[Records drawn from a dataset]
Organism: Homo sapiens
Source: Harmonizome dataset GeneRIF Biological Term Annotations
Set type: biological term
Association: gene-biological term associations from literature-supported statements describing functions of genes
Measurement: association by literature curation

Genes (1244):
A2M, ABCA1, ABCA12, ABCA4, ABCB1, ABCB7, ABCC1, ABCC11, ABCC2, ABCC4, ABCD1, ABCG1, ABCG2, ABL1, ACAD9, ACADS, ACAT1, ACE, ACE2, ACHE, ACKR1, ACLY, ACOX1, ACP5, ACTN1,
ADAM10, ADAMTS1, ADAMTS13, ADAMTS15, ADAMTS5, ADAMTS9, ADAR, ADCY6, ADH1B, ADIPOQ, ADIPOR2, ADRB2, ADRB3, AGER, AGO2, AGPAT2, AGR2, AGRN, AGT, AICDA, AIF1, AIMP1, AIMP2, AKAP10, AKAP8L,
AKR1C1, AKT1, AKT1S1, AKT3, ALAS2, ALCAM, ALDH1A1, ALDH2, ALDH3A2, ANXA7, APC, APEX1, APH1B, APOA1, APOA5, APOB, APOBEC3G, APOC2, APOC4, APOE, APP, APPL1, APTX, AQP1, AQP3,
AR, AREG, ARID3A, ARID5B, ARIH2, ARRB2, AS3MT, ASF1B, ATF4, ATF6, ATM, ATN1, ATOX1, ATP13A2, ATP2C1, ATP5F1A, ATP7A, ATR, ATRIP, AUP1, AURKB, AVP, AXIN1, AXIN2, B2M,
BAAT, BACE1, BACH2, BAG3, BAG6, BAIAP2, BAK1, BANF1, BARD1, BAX, BBS1, BBS10, BBS12, BBS4, BCL10, BCL2, BCL2L1, BCL2L11, BCL2L2, BCL6, BCO2, BCR, BDNF, BECN1, BEST1,
BHLHE40, BHMT, BIK, BIRC5, BMP7, BNIP3, BNIP3L, BRAP, BRCA1, BRCA2, BROX, BTG2, BTK, BTRC, BUB1B, C19orf12, C1QA, C1QBP, C3, C5, CAND1, CANX, CAPN3, CAPNS1, CASP3,
CASP8, CASR, CAT, CAV1, CCAR2, CCKBR, CCL11, CCL19, CCL2, CCL20, CCL22, CCL26, CCL3, CCL3L1, CCL3L3, CCL5, CCN2, CCN6, CCNA2, CCNB1, CCND1, CCND2, CCNF, CCP110, CCR10,
CCR4, CCR5, CCR6, CCR7, CD163, CD19, CD1A, CD1C, CD209, CD36, CD38, CD4, CD44, CD8A, CDC25B, CDC6, CDCA8, CDH1, CDH13, CDH2, CDK1, CDK2, CDKN1A, CDKN1B, CDKN2A,
CDT1, CEBPA, CEBPD, CENPA, CENPF, CEP152, CEP63, CERK, CERKL, CERS5, CERS6, CERT1, CFL1, CFTR, CHD6, CHEK1, CHFR, CHGA, CHUK, CIDEA, CIDEC, CIITA, CLCN2, CLEC4C, CLEC7A,
CLN6, CLU, CNBP, CNR2, COASY, COL18A1, COL1A1, COL1A2, COL3A1, COL4A1, COL6A1, COL7A1, COL8A2, COMT, CPOX, CPSF6, CPT1A, CPT1C, CRP, CRTC1, CRYAA, CRYAB, CRYBA1, CRYBB1, CRYBB2,
CSK, CSNK1D, CSNK1E, CST3, CSTF2, CSTF3, CTC1, CTF1, CTLA4, CTNNB1, CTNNBIP1, CTNND1, CTNS, CTSB, CTSD, CTSH, CUL2, CWF19L1, CX3CL1, CX3CR1, CXCL1, CXCL10, CXCL12, CXCL16, CXCL8,
CXCL9, CXCR3, CXCR4, CYBB, CYP17A1, CYP1A2, CYP1B1, CYP24A1, CYP27A1, CYP2C8, CYP2D6, CYP2E1, CYP3A4, CYP3A5, CYP46A1, CYP7A1, CYSLTR1, DAB2, DACT1, DAO, DAPK3, DAXX, DBN1, DCAF7, DCN,
DCTN1, DDAH1, DDIT3, DDX1, DEGS1, DEGS2, DFFA, DFFB, DGKB, DHCR24, DHCR7, DHRS3, DHX29, DICER1, DKK1, DKK3, DLGAP5, DMD, DNAJC19, DNAJC27, DNAJC7, DNM1, DNM1L, DNM2, DNMT1,
DOCK3, DOCK8, DPP4, DPYD, DSE, DSG2, DUSP16, DVL1, DYNC1H1, DYNLL1, DYRK1A, E2F1, E2F4, E2F8, ECE1, ECE2, ECT2, EDN1, EEA1, EEF1A1, EEF2, EGFR, EGR1, EIF2AK2, EIF2AK3,
EIF3A, EIF3E, EIF4EBP1, EIF5A, ELAVL1, ELF4, ELL2, ELN, ENAH, EP300, EP400, EPAS1, EPC1, EPC2, EPCAM, EPHA4, EPO, EPS8, ERAP1, ERBB2, ERCC8, ERLIN1, ESR1, ESR2, EZH2,
F3, F8, FA2H, FABP1, FABP3, FABP4, FABP5, FADS1, FAM3B, FANCC, FANCE, FANCM, FAS, FASLG, FASN, FAT1, FBN1, FBXW7, FCER2, FCGR3A, FECH, FGF2, FGFR1, FGL1, FH,
FLNC, FLOT1, FLOT2, FLVCR1, FOSL1, FOXA1, FOXA2, FOXM1, FOXO1, FOXO3, FOXP3, FPR1, FRAT1, FTO, FUS, FXN, FYN, GABARAP, GALNS, GAN, GAPDH, GAS1, GBA1, GBE1, GCDH,
GCKR, GCLC, GCLM, GDI1, GFAP, GFPT1, GGA3, GGT1, GHRL, GIMAP5, GJB1, GJB2, GJC3, GLA, GLI1, GLI2, GLIS2, GMNN, GNAQ, GNB3, GPC1, GPN3, GPR132, GPR37, GPR4,
GPR68, GPT, GPX1, GPX7, GRK2, GRK5, GRN, GRPR, GSAP, GSK3B, GSS, GSTP1, GYS1, GZMB, H2AX, HADH, HAMP, HAS1, HAS2, HAS3, HASPIN, HBB, HBE1, HBEGF, HBZ,
HCFC1, HDAC1, HDAC2, HDAC3, HDAC4, HDAC6, HDAC7, HFE, HGF, HGS, HIC1, HIF1A, HIPK2, HLA-A, HLA-DRB1, HLA-G, HMBS, HMG20A, HMGCR, HMOX1, HNF1B, HNF4A, HNRNPD, HNRNPK, HNRNPLL,
HPGD, HRAS, HSD11B1, HSD17B10, HSPA1A, HSPA4, HSPA5, HSPA7, HSPA8, HSPB1, HSPD1, HTN3, HTRA1, HTRA2, HTT, HUWE1, HYAL1, HYAL2, HYCC1, IAPP, ID1, ID3, IDE, IDH1, IDH2,
IDO1, IFIH1, IFNA2, IFNB1, IFNG, IGF1, IGF1R, IGF2BP1, IGFBP1, IKBKB, IKBKE, IL10, IL17A, IL17RD, IL18, IL1B, IL27, IL2RA, IL6, INPP5D, INPPL1, INS, IQGAP1, IREB2, IRF1,
IRF2BP1, IRF8, ITCH, ITGA1, ITGA4, ITGAM, ITGAV, ITGB1, ITGB3, ITK, JAK2, JAML, JUN, KANK1, KAT2B, KCNIP3, KCNJ12, KCNJ2, KCNV2, KDR, KEAP1, KHSRP, KIF14, KIF18A, KIF21A,
KIF22, KLF4, KLK6, KNG1, KNTC1, KPNA4, KRAS, LAMB1, LARS2, LATS1, LCAT, LCK, LCN2, LDLR, LEP, LGALS1, LGALS3, LIG1, LIMA1, LIMS1, LIPE, LIPG, LMNA, LMNB1, LMNB2,
LMO3, LOC643387, LONP1, LORICRIN, LOXL1, LPCAT1, LPIN1, LPL, LRP1, LRP10, LSM8, LTF, LUM, LYZ, M6PR, MAD2L1, MAD2L1BP, MALT1, MAP1LC3A, MAP1LC3B, MAP2K1, MAP2K2, MAP3K5, MAPK1, MAPK12,
MAPK14, MAPK3, MAPK7, MAPK8, MAPK8IP3, MAPKAPK2, MAPRE3, MAPT, MARCHF5, MARK2, MATR3, MAVS, MC1R, MC4R, MCL1, MCM2, MCM4, MCOLN1, MDC1, MDM2, MDM4, MECOM, MET, MFN1, MICA,
MID1, MIF, MIP, MIR106B, MIR107, MIR122, MIR142, MIR151A, MIR17HG, MIR181A2, MIR200C, MIR21, MIR214, MIR217, MIR22, MIR223, MIR24-1, MIR335, MIR34A, MIR483, MKI67, MLH1, MLXIPL, MME, MMP1,
MMP10, MMP12, MMP14, MMP3, MMP7, MMP9, MPO, MRC2, MRE11, MSH2, MSR1, MSRA, MSRB2, MST1, MST1R, MSX1, MT2A, MTAP, MTHFR, MTHFS, MTOR, MTR, MTTP, MUC1, MUS81,
MUTYH, MX1, MYC, MYH9, MYL12B, NAA10, NAMPT, NANOG, NAPSA, NBN, NCAM1, NCOA2, NCOR2, NCSTN, NDUFV1-DT, NECTIN1, NEDD4, NEFL, NEIL2, NEK7, NEURL4, NF2, NFATC1, NFATC2, NFE2,
NFE2L2, NFKB1, NFKB2, NFKBIA, NGF, NGFR, NHLRC1, NIPA1, NNAT, NOLC1, NOS2, NOS3, NOX1, NOX4, NPC1, NPC2, NPEPPS, NPM1, NPPA, NQO1, NR1H2, NR1H3, NR1I2, NR3C1, NR4A1,
NRG1, NRIP1, NT5E, NUCLEOLIN, NUDT1, NUMA1, NUP62, NUTF2, OCLN, OFD1, OGG1, OGT, OLR1, OPRM1, ORAI1, ORC1, OTX1, P2RY1, P2RY12, PABPC1, PABPN1, PACRG, PAFAH1B1, PAIP2, PAK1,
PALB2, PANK2, PARG, PARK7, PARP1, PBK, PCBP1, PCBP2, PCM1, PDCD1, PDGFB, PDGFRB, PDK2, PDK4, PDP1, PDX1, PECAM1, PFDN2, PFDN5, PGR, PHLDB2, PHYH, PIBF1, PICALM, PIK3CA,
PIK3CB, PIK3CG, PIN1, PINK1, PINX1, PKM, PLA2G10, PLA2G6, PLA2G7, PLAGL1, PLAU, PLAUR, PLCB1, PLD1, PLD2, PLEKHF2, PLG, PLIN1, PLIN2, PLIN5, PLK1, PLK2, PLN, PLPP1, PML,
PMS1, PMS2, PNP, PNPLA2, PNPLA3, PNPLA4, POLB, POLH, POLI, POLR2A, POMC, PON2, POSTN, POU2F1, POU2F2, PPARA, PPARD, PPARG, PPARGC1A, PPFIA1, PPIA, PPP1CA, PPP1R13B, PPP1R3C, PPP2CA,
PRDX1, PRELID1, PRG4, PRKAA1, PRKAA2, PRKAB1, PRKAG1, PRKAG2, PRKCB, PRKCD, PRKCE, PRKCH, PRKCQ, PRKCZ, PRKD1, PRKD2, PRKDC, PRKN, PRKRA, PRLR, PRNP, PRPF40A, PSD, PSEN1, PSEN2,
PSENEN, PSMB5, PSMB9, PSMD10, PSMD14, PSME3, PTBP1, PTEN, PTGS2, PTHLH, PTK2B, PTPN11, PTPRO, PTTG1, PTX3, PVT1, PXN, RAB11A, RAB25, RAB4A, RAB5A, RAB7A, RAB9A, RAC1, RAD18,
RAD50, RAD51, RAD9A, RAF1, RALB, RALBP1, RAN, RANBP9, RARA, RARB, RARG, RARRES2, RASSF1, RB1, RBBP8, RBL2, RBM38, RBX1, RC3H1, RCAN1, RDH5, REL, RELA, RETN, RETNLB,
RFT1, RHEB, RHOA, RICTOR, RIGI, RNA18S5, RNA28S5, RNASE3, RNF111, RNF19A, RORA, RPN2, RPS6KA1, RPS6KA2, RREB1, RRM2, RRP9, RTN3, RUNX1, RXRA, S100A7, S100A9, S1PR1, SAMHD1, SAT1,
SBDS, SCAF1, SCARB1, SCD, SDCBP, SDHA, SDHB, SDHC, SEC23B, SECISBP2, SENP6, SEPTIN11, SEPTIN7, SERPINA1, SERPINB5, SERPINE1, SERPINF1, SESN2, SET, SFN, SFPQ, SFRP1, SFRP2, SFTPC, SFTPD,
SH2B1, SH3PXD2A, SHBG, SHC1, SHH, SHMT1, SHPK, SIAH1, SIRT1, SIRT2, SIRT3, SIVA1, SKP2, SLC11A2, SLC15A1, SLC16A2, SLC17A9, SLC1A1, SLC22A1, SLC22A16, SLC22A2, SLC22A3, SLC22A4, SLC22A7, SLC25A10,
SLC25A11, SLC29A1, SLC2A1, SLC2A2, SLC30A10, SLC30A2, SLC31A1, SLC31A2, SLC39A14, SLC40A1, SLC5A5, SLC6A1, SLC7A1, SLC7A3, SLC8A2, SLC8A3, SMAD1, SMAD2, SMAD3, SMAD4, SMARCA4, SMARCB1, SMARCE1, SMC1A, SMPD2,
SNAI1, SNCA, SNCAIP, SNCB, SNORD3A, SNU13, SNX3, SOAT1, SOCS1, SOCS2, SOCS3, SOD1, SOD2, SORD, SP3, SPARC, SPG11, SPHK1, SPP1, SPTLC1, SQSTM1, SRC, SREBF1, SREBF2, SRSF1,
SRSF3, SRSF7, SRSF9, SRY, SSB, SSBP1, SST, ST8SIA1, STAM, STARD3NL, STAT1, STAT2, STAT3, STAT5B, STIM1, STK11, STK3, STMN1, STRADA, STUB1, STX5, STX7, SUMO1, SUMO3, SUN1,
SUN2, SURF1, SYNE2, SYNPO, SYVN1, TAPBP, TARBP2, TARDBP, TBC1D15, TBC1D2, TBK1, TBP, TBX21, TERC, TERF1, TERF2, TERT, TF, TFAP2A, TFAP2B, TFRC, TGFB1, TGFB2, TGFBI, TGM1,
TGM2, THBS1, THOC1, TIGAR, TIMP1, TIMP2, TIMP3, TIRAP, TKTL1, TLR2, TLR4, TLR7, TLR8, TLR9, TMBIM6, TMPRSS6, TNF, TNFAIP6, TNFRSF10A, TNFRSF10B, TNFRSF13B, TNFRSF17, TNFRSF1A, TNFRSF1B, TNFRSF9,
TNFSF12, TNFSF13B, TNIP1, TNK2, TNPO3, TOP1, TOPBP1, TP53, TP53BP1, TP63, TP73, TPPP, TPR, TPX2, TRAF6, TRDN, TREM2, TREX1, TREX2, TRIAP1, TRIB2, TRIM21, TRIM28, TRIM32, TRIP10,
TRIP12, TRPC5, TRPM2, TRPM7, TRPM8, TRPV1, TRPV2, TRPV3, TRPV4, TRRAP, TSG101, TSHR, TTC5, TUBA1B, TUBB4A, TWIST1, TWNK, TXN, TYMP, TYROBP, UBB, UBE2D3, UBE2I, UBE2K, UBE3C,
UBQLN1, UBQLN2, UBR5, UBXN7, UCHL1, UCHL3, UCP1, UCP2, UCP3, UGP2, UGT2B7, UGT8, UROS, USP33, USP34, USP7, UTP20, UTRN, VAMP2, VAPB, VCAM1, VCAN, VCP, VDAC1, VDR,
VEGFA, VHL, VIM, VLDLR, VPS52, VPS53, VPS54, VRK1, VRK2, VSNL1, VTI1B, VTN, VWF, WASF1, WASF2, WASL, WDR12, WDR45, WEE1, WIF1, WNT1, WNT10B, WNT3A, WNT5A, WRN,
WRNIP1, WWOX, WWTR1, XBP1, XIAP, XPNPEP2, XPO1, XPO6, XRCC3, XRCC5, XRCC6, YAP1, YBX1, YWHAQ, ZBED1, ZFP36, ZMPSTE24, ZNF148, ZW10

Gene list: accumulation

◆ What you will do
Once the line with "ZMPSTE24, ZNF148, ZW10" is found, write out that line and every one after it through the last line of the records, exactly and with nothing else.

◆ Solution to the exercise
WRNIP1, WWOX, WWTR1, XBP1, XIAP, XPNPEP2, XPO1, XPO6, XRCC3, XRCC5, XRCC6, YAP1, YBX1, YWHAQ, ZBED1, ZFP36, ZMPSTE24, ZNF148, ZW10

Gene list: accumulation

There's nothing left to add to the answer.